**Dataset excerpts:**

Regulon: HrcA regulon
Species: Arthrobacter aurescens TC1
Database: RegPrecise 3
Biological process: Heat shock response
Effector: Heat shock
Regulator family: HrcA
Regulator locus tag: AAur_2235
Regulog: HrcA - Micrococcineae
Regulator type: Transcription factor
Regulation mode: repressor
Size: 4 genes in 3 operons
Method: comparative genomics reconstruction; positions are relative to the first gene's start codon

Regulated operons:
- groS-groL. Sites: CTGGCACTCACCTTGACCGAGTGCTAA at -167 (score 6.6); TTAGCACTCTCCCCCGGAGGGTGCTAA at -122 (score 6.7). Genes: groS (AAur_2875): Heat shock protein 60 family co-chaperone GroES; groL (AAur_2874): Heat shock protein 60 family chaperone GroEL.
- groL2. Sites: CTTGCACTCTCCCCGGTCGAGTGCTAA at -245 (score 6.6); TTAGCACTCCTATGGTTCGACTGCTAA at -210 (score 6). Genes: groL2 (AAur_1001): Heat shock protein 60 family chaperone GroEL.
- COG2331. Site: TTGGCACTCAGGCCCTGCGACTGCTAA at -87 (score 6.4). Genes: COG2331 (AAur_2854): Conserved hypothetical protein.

**Problem requirements:** The required output is a copy of each line in the records where the string "family" occurs.

**Answer to this problem:**
Regulator family: HrcA
- groS-groL. Sites: CTGGCACTCACCTTGACCGAGTGCTAA at -167 (score 6.6); TTAGCACTCTCCCCCGGAGGGTGCTAA at -122 (score 6.7). Genes: groS (AAur_2875): Heat shock protein 60 family co-chaperone GroES; groL (AAur_2874): Heat shock protein 60 family chaperone GroEL.
- groL2. Sites: CTTGCACTCTCCCCGGTCGAGTGCTAA at -245 (score 6.6); TTAGCACTCCTATGGTTCGACTGCTAA at -210 (score 6). Genes: groL2 (AAur_1001): Heat shock protein 60 family chaperone GroEL.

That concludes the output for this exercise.